My ex enjoyed drinking a little too much, and as a result, alcohol was almost always apart of anything we did together, from evenings at home to big nights on the town. Over time, he clearly developed an alcohol dependency, but I didn’t realize I had an issue as well.
Alcohol was a big part of our dynamic from the very first hookup.
We met out at a bar with friends and got pretty wasted, and our first date and subsequent hookup were after a post-work happy hour bar hop. Although I definitely had some good times with him, I sometimes wonder if these are booze-laced memories and they just seem like good memories because we were drunk.
What I thought was social drinking became habitual drinking.
My ex and I drank at dinner, made plans to go out with friends, frequented restaurants and were a super fun couple—at least I thought so. But I noticed that as time went on, we rarely went a day without alcohol being in our lives in some way. Sadly, I only noticed because my bank account was taking a beating, not because it was clearly mentally and emotionally unhealthy.
My friends expressed concern multiple times about his drinking but I shrugged them off.
Usually, their concerns stemmed from nights out where he ended up crying uncontrollably in a heap, or after starting some kind of altercation with someone at a bar or even me. Sometimes at parties, he would just drink and sit silently while the rest of us socialized. He just wasn’t a fun drunk and it was a huge red flag. Still, I didn’t want to think he had a problem because it would mess up my entire social calendar, and I loved socializing and going out.
Then they started expressing concern about me, but I still wouldn’t listen.
Pretty soon the concerns about my boyfriend turned into concerns about me. I was gaining noticeable weight, I wasn’t doing the things that I liked to do as much (like working out, for example), and I seemed much less motivated and productive than I had been in the past. They linked it to the drinking and going out but I didn’t want to hear it. Looking back, they were totally on the money.
Once he lost his job, the drinking became more noticeable.

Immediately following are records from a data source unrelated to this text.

- Shikimate 3-phosphate <=> 5-O-(1-Carboxyvinyl)-3-phosphoshikimate. Phosphoenolpyruvate + Shikimate 3-phosphate <=> Orthophosphate + 5-O-(1-Carboxyvinyl)-3-phosphoshikimate (R03460, EC 2.5.1.19). Catalysed by 3-phosphoshikimate 1-carboxyvinyltransferase: aroA (AB3N61_04950).
- 5-O-(1-Carboxyvinyl)-3-phosphoshikimate <=> Chorismate. 5-O-(1-Carboxyvinyl)-3-phosphoshikimate <=> Chorismate + Orthophosphate (R01714, EC 4.2.3.5). Catalysed by chorismate synthase: aroC (AB3N61_16750).
- Acetyl-CoA + Oxaloacetate <=> Citrate. Citrate + CoA <=> Acetyl-CoA + H2O + Oxaloacetate (R00351, EC 2.3.3.1). Catalysed by citrate synthase: AB3N61_13570.
- Starch <=> Maltodextrin. Starch + n H2O <=> (n+1) Maltodextrin (R11261, EC 3.2.1.68). Catalysed by isoamylase: glgX (AB3N61_06725).
- Chorismate <=> Prephenate (R01715, EC 5.4.99.5). Catalysed by chorismate mutase / prephenate dehydratase: pheA (AB3N61_04940).
- Prephenate <=> Phenylpyruvate. Prephenate <=> Phenylpyruvate + H2O + CO2 (R01373, EC 4.2.1.51). Catalysed by chorismate mutase / prephenate dehydratase: pheA.
- Phenylpyruvate <=> L-Phenylalanine. L-Phenylalanine + 2-Oxoglutarate <=> Phenylpyruvate + L-Glutamate (R00694, EC 2.6.1.9). Catalysed by histidinol-phosphate aminotransferase: hisC.
- L-Arogenate <=> L-Phenylalanine. L-Arogenate <=> L-Phenylalanine + H2O + CO2 (R00691, EC 4.2.1.51). Catalysed by chorismate mutase / prephenate dehydratase: pheA.
- L-Glutamate + L-Cysteine => gamma-L-Glutamyl-L-cysteine. ATP + L-Glutamate + L-Cysteine <=> ADP + Orthophosphate + gamma-L-Glutamyl-L-cysteine (R00894, EC 6.3.2.2). Catalysed by glutamate---cysteine ligase: gshA (AB3N61_08045).
- Acetaldehyde <=> Acetate. Acetaldehyde + NAD+ + H2O <=> Acetate + NADH + H+ (R00710, EC 1.2.1.3). Catalysed by aldehyde dehydrogenase (NAD+): AB3N61_13470.
- Acetate <=> Acetyl-CoA. ATP + Acetate + CoA <=> AMP + Diphosphate + Acetyl-CoA (R00235, EC 6.2.1.1). Catalysed by acetyl-CoA synthetase: acs (AB3N61_00610).
- Malonyl-CoA <=> Dodecanoyl-[acyl-carrier protein]. Malonyl-CoA + Acetyl-CoA <=> Dodecanoyl-[acyl-carrier protein] (R11671). Catalysed by 3-oxoacyl-[acyl-carrier protein] reductase: AB3N61_16685.
- Oxaloacetate <=> Phosphoenolpyruvate. ATP + Oxaloacetate <=> ADP + Phosphoenolpyruvate + CO2 (R00341, EC 4.1.1.49). Catalysed by phosphoenolpyruvate carboxykinase (ATP): pckA (AB3N61_16075).
- Pyruvate <=> Phosphoenolpyruvate. ATP + Pyruvate <=> ADP + Phosphoenolpyruvate (R00200, EC 2.7.1.40). Catalysed by pyruvate kinase: pyk (AB3N61_05020), pyk (AB3N61_18955).
- Pyruvate <=> Acetyl-CoA. Pyruvate + CoA + NAD+ <=> Acetyl-CoA + CO2 + NADH + H+ (R00209, EC 1.2.1.104). Catalysed by pyruvate dehydrogenase E1 component subunit alpha: pdhA (AB3N61_07735); pyruvate dehydrogenase E1 component subunit beta: AB3N61_07730; dihydrolipoyl dehydrogenase: lpdA; pyruvate dehydrogenase E2 component (dihydrolipoyllysine-residue acetyltransferase): AB3N61_07725.
- L-Tyrosine <=> 3-(4-Hydroxyphenyl)pyruvate. L-Tyrosine + 2-Oxoglutarate <=> 3-(4-Hydroxyphenyl)pyruvate + L-Glutamate (R00734, EC 2.6.1.9). Catalysed by histidinol-phosphate aminotransferase: hisC.
- Dimethylallyl diphosphate <=> tRNA containing 6-isopentenyladenosine. Dimethylallyl diphosphate + tRNA adenine <=> Diphosphate + tRNA containing 6-isopentenyladenosine (R01122, EC 2.5.1.75). Catalysed by tRNA dimethylallyltransferase: miaA (AB3N61_05905).
- Dimethylallyl diphosphate <=> 1-Hydroxy-2-methyl-2-butenyl 4-diphosphate. Dimethylallyl diphosphate + 2 Oxidized ferredoxin + H2O <=> 1-Hydroxy-2-methyl-2-butenyl 4-diphosphate + 2 Reduced ferredoxin + 2 H+ (R08210, EC 1.17.7.4). Catalysed by 4-hydroxy-3-methylbut-2-en-1-yl diphosphate reductase: ispH.
- Dehypoxanthine futalosine <=> Cyclic dehypoxanthine futalosine. Dehypoxanthine futalosine + S-Adenosyl-L-methionine <=> Cyclic dehypoxanthine futalosine + 5'-Deoxyadenosine + L-Methionine (R08588, EC 1.21.98.1). Catalysed by cyclic dehypoxanthinyl futalosine synthase: mqnC (AB3N61_06165).
- 2-Oxoglutarate <=> Succinyl-CoA. 2-Oxoglutarate + CoA + NAD+ <=> Succinyl-CoA + CO2 + NADH + H+ (R08549, EC 1.2.1.105). Catalysed by dihydrolipoyl dehydrogenase: lpdA; 2-oxoglutarate dehydrogenase E2 component (dihydrolipoamide succinyltransferase): odhB (AB3N61_12310).
- L-Glutamate <=> 2-Oxoglutarate. 2 L-Glutamate + NADP+ <=> L-Glutamine + 2-Oxoglutarate + NADPH + H+ (R00114, EC 1.4.1.13). Catalysed by glutamate synthase (NADPH) large chain: gltB (AB3N61_11630).
- L-Glutamate <=> L-Glutamyl 5-phosphate. ATP + L-Glutamate <=> ADP + L-Glutamyl 5-phosphate (R00239, EC 2.7.2.11). Catalysed by glutamate 5-kinase: proB (AB3N61_04340).
- N-Acetyl-L-glutamate <=> N-Acetyl-L-glutamate 5-phosphate. ATP + N-Acetyl-L-glutamate <=> ADP + N-Acetyl-L-glutamate 5-phosphate (R02649, EC 2.7.2.8). Catalysed by acetylglutamate kinase: argB (AB3N61_17515).
- Coproporphyrinogen III <=> Coproporphyrin III. Coproporphyrinogen III + 3 Oxygen <=> Coproporphyrin III + 3 Hydrogen peroxide (R04178, EC 1.3.3.15). Catalysed by protoporphyrinogen/coproporphyrinogen III oxidase: hemG.
- Heme <=> Heme O. Heme + H2O + trans,trans-Farnesyl diphosphate <=> Heme O + Diphosphate (R07411, EC 2.5.1.141). Catalysed by heme o synthase: cyoE (AB3N61_16125).
- 3-Phospho-D-glycerate <=> 3-Phospho-D-glyceroyl phosphate. ATP + 3-Phospho-D-glycerate <=> ADP + 3-Phospho-D-glyceroyl phosphate (R01512, EC 2.7.2.3). Catalysed by phosphoglycerate kinase: pgk (AB3N61_10685).
- 3-Phospho-D-glycerate <=> 3-Phosphonooxypyruvate. 3-Phospho-D-glycerate + NAD+ <=> 3-Phosphonooxypyruvate + NADH + H+ (R01513, EC 1.1.1.95). Catalysed by D-3-phosphoglycerate dehydrogenase / 2-oxoglutarate reductase: serA (AB3N61_07685).
- L-Serine <=> Pyruvate. L-Serine <=> Pyruvate + Ammonia (R00220, EC 4.3.1.19). Catalysed by threonine dehydratase: ilvA (AB3N61_10440).
- L-Serine <=> O-Phospho-L-serine. O-Phospho-L-serine + H2O <=> L-Serine + Orthophosphate (R00582, EC 3.1.3.3). Catalysed by phosphoserine phosphatase: serB (AB3N61_08225).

Since he was home a lot, he was drinking during the daytime and he turned into a lazier, more depressed version of the person he became sometimes when he drank. I was empathetic to him because I understood that he was feeling horrible about losing his job, but it became clear to me that losing his job exposed an underlying problem.
His problem seemed more like a coping mechanism and mine became a routine.
I’ve never been one to turn to alcohol when I’m feeling down. I rarely drink alone; I’m much more of a social drinker. While I didn’t have what looks like a traditional dependency, alcohol quickly became apart of my everyday routine because of the frequency we drank as a couple or went out with friends. Since we lived together too, it was literally every day. As long as I was drinking with at least one other person, I considered it to be social. Obviously now I know better.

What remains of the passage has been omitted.